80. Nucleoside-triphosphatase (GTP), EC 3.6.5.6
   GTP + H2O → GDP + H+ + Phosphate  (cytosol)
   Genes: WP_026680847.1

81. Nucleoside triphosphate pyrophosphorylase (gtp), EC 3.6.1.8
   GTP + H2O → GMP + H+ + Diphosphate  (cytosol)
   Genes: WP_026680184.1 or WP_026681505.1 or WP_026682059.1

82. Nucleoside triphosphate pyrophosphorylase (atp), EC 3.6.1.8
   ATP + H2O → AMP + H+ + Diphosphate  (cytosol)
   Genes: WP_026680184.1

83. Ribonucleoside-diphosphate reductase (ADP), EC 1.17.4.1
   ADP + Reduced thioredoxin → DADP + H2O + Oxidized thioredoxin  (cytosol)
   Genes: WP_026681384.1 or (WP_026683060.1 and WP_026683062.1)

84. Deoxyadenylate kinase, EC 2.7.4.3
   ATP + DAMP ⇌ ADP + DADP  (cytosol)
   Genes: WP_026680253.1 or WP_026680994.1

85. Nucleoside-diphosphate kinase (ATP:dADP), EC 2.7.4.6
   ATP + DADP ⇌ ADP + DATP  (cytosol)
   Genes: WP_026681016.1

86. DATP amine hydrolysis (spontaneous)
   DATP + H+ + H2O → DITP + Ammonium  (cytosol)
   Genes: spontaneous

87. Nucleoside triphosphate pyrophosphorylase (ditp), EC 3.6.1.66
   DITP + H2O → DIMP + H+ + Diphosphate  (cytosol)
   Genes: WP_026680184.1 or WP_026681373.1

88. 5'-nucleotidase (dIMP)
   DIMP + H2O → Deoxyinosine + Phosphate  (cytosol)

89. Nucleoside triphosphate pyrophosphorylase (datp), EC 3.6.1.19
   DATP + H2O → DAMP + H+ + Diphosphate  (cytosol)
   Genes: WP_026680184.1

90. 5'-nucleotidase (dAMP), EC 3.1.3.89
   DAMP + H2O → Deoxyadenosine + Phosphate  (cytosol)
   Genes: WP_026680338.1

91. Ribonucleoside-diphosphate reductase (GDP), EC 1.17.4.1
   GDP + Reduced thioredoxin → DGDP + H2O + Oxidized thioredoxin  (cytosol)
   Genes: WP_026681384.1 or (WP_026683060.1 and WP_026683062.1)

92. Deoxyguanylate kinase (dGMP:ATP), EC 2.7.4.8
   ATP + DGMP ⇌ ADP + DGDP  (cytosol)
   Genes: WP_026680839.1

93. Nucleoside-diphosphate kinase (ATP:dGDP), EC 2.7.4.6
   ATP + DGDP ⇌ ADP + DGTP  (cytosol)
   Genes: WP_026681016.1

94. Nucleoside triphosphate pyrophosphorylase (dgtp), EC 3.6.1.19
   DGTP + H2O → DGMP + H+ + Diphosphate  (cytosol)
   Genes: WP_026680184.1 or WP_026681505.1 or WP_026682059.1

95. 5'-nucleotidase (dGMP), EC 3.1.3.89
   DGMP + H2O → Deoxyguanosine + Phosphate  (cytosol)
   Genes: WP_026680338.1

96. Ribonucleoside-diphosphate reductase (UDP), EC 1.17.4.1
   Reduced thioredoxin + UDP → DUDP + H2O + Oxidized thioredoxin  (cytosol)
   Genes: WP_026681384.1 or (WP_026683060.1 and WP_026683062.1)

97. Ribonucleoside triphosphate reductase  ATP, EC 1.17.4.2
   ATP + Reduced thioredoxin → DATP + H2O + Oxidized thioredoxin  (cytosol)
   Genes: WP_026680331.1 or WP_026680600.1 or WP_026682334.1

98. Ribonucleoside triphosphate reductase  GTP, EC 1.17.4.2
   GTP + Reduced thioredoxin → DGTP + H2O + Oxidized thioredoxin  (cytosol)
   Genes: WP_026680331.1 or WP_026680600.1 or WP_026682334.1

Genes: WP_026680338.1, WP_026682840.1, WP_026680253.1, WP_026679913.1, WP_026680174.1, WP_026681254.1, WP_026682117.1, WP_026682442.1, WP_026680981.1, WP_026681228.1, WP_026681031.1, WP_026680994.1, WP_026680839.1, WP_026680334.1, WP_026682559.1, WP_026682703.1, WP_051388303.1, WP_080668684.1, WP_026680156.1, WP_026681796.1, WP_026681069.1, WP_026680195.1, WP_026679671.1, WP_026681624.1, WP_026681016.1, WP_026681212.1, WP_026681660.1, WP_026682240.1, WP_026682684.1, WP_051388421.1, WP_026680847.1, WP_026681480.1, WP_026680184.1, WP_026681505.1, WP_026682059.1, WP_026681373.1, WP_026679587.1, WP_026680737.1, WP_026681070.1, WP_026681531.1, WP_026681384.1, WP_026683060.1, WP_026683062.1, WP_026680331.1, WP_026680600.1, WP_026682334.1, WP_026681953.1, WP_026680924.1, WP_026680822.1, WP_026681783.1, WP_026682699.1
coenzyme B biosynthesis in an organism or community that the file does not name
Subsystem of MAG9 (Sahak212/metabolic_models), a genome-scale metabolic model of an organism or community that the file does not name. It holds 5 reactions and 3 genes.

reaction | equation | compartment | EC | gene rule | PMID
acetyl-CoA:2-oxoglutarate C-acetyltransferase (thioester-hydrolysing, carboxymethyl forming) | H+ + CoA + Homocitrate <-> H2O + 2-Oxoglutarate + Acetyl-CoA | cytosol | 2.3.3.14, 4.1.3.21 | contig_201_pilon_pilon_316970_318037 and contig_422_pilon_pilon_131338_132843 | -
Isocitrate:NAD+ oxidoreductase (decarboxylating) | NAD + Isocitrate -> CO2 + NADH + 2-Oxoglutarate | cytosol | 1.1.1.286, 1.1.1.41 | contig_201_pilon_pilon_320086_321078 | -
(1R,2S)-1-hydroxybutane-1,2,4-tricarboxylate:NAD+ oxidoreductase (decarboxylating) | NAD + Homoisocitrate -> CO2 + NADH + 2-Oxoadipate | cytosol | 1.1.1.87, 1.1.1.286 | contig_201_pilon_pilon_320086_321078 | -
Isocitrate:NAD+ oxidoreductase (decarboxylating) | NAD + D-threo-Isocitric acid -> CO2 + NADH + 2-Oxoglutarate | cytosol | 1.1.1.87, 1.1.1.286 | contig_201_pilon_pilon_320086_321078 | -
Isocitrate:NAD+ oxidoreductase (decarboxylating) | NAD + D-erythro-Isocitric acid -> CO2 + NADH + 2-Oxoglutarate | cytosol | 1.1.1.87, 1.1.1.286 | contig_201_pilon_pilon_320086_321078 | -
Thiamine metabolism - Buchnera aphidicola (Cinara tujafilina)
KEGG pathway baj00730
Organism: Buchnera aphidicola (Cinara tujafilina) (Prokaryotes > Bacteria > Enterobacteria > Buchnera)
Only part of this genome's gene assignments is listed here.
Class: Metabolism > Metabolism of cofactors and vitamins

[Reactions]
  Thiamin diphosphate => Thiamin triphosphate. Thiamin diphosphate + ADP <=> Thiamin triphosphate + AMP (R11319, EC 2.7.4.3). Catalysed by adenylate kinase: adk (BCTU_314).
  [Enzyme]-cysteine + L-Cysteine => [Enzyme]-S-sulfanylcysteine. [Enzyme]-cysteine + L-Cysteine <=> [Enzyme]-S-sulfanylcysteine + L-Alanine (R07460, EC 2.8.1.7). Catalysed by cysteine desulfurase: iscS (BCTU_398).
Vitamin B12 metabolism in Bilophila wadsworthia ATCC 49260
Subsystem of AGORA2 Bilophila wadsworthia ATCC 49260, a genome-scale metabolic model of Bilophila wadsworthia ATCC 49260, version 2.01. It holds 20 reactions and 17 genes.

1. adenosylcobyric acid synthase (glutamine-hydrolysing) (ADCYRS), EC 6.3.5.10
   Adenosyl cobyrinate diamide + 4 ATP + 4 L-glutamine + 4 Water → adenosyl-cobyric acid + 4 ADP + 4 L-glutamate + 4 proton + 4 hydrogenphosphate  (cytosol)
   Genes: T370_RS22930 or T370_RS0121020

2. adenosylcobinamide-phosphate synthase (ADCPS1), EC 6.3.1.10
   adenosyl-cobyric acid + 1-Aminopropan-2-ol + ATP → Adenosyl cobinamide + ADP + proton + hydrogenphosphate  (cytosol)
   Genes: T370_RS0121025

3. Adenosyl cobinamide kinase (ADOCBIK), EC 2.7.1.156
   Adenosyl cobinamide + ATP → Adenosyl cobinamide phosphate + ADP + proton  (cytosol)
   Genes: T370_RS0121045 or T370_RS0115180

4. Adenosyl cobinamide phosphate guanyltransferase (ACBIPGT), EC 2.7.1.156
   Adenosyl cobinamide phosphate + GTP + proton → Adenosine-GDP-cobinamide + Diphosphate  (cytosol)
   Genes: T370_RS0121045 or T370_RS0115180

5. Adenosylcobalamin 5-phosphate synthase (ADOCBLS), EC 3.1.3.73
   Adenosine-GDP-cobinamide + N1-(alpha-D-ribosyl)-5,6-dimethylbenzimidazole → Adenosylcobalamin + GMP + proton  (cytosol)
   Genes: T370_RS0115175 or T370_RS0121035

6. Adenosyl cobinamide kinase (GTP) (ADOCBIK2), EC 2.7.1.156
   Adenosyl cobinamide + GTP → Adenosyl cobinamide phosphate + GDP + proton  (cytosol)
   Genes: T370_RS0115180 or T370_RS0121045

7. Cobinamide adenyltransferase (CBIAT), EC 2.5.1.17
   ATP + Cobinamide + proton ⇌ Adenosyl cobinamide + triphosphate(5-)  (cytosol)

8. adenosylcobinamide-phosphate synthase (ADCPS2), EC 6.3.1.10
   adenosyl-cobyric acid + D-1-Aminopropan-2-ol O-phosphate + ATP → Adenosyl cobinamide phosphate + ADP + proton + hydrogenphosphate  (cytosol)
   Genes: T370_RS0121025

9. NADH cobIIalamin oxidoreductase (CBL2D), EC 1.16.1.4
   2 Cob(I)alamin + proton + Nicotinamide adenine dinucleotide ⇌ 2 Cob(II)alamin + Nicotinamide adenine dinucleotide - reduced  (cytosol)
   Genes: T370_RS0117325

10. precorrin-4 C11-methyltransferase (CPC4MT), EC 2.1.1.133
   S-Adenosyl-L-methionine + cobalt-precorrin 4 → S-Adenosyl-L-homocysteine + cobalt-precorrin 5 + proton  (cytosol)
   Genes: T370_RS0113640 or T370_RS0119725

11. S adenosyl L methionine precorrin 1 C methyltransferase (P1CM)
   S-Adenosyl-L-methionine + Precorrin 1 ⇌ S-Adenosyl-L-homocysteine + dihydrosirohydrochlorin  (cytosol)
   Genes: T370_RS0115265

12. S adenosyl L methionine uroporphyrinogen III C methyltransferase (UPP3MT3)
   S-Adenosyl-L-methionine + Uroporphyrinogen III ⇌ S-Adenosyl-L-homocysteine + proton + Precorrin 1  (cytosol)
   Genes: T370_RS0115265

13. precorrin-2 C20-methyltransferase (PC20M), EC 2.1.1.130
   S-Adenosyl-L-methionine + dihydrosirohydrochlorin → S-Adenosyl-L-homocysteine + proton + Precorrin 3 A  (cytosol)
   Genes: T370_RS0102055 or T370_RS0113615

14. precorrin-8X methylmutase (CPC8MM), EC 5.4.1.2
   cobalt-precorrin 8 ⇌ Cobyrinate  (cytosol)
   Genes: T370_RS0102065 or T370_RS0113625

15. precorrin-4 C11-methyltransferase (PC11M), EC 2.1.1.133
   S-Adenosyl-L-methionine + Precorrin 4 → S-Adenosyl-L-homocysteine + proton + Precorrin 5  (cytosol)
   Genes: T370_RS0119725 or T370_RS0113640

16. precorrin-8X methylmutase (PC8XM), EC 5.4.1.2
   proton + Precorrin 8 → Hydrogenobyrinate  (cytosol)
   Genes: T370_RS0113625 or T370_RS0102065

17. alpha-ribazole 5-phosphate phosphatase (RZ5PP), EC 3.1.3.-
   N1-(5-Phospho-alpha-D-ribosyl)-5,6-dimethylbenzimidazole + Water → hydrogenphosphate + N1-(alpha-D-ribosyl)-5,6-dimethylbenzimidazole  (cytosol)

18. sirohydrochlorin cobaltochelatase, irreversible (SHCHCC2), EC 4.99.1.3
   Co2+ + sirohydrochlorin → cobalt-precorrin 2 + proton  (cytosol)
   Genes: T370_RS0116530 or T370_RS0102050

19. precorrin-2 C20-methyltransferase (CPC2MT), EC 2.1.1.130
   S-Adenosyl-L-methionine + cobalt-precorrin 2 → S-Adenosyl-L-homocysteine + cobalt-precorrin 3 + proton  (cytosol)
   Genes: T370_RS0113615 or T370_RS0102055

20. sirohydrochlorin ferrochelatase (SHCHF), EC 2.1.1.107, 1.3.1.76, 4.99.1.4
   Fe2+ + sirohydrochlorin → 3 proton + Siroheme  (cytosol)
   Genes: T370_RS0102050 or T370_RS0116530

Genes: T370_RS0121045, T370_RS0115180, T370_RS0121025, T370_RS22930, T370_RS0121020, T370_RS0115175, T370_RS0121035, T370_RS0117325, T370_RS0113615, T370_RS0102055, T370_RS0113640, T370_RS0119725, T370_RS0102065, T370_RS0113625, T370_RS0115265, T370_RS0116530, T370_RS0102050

****************

What is needed>
Filter the entries above down to the lines containing the word "metabolic".

Answer section>
Subsystem of MAG9 (Sahak212/metabolic_models), a genome-scale metabolic model of an organism or community that the file does not name. It holds 5 reactions and 3 genes.
Subsystem of AGORA2 Bilophila wadsworthia ATCC 49260, a genome-scale metabolic model of Bilophila wadsworthia ATCC 49260, version 2.01. It holds 20 reactions and 17 genes.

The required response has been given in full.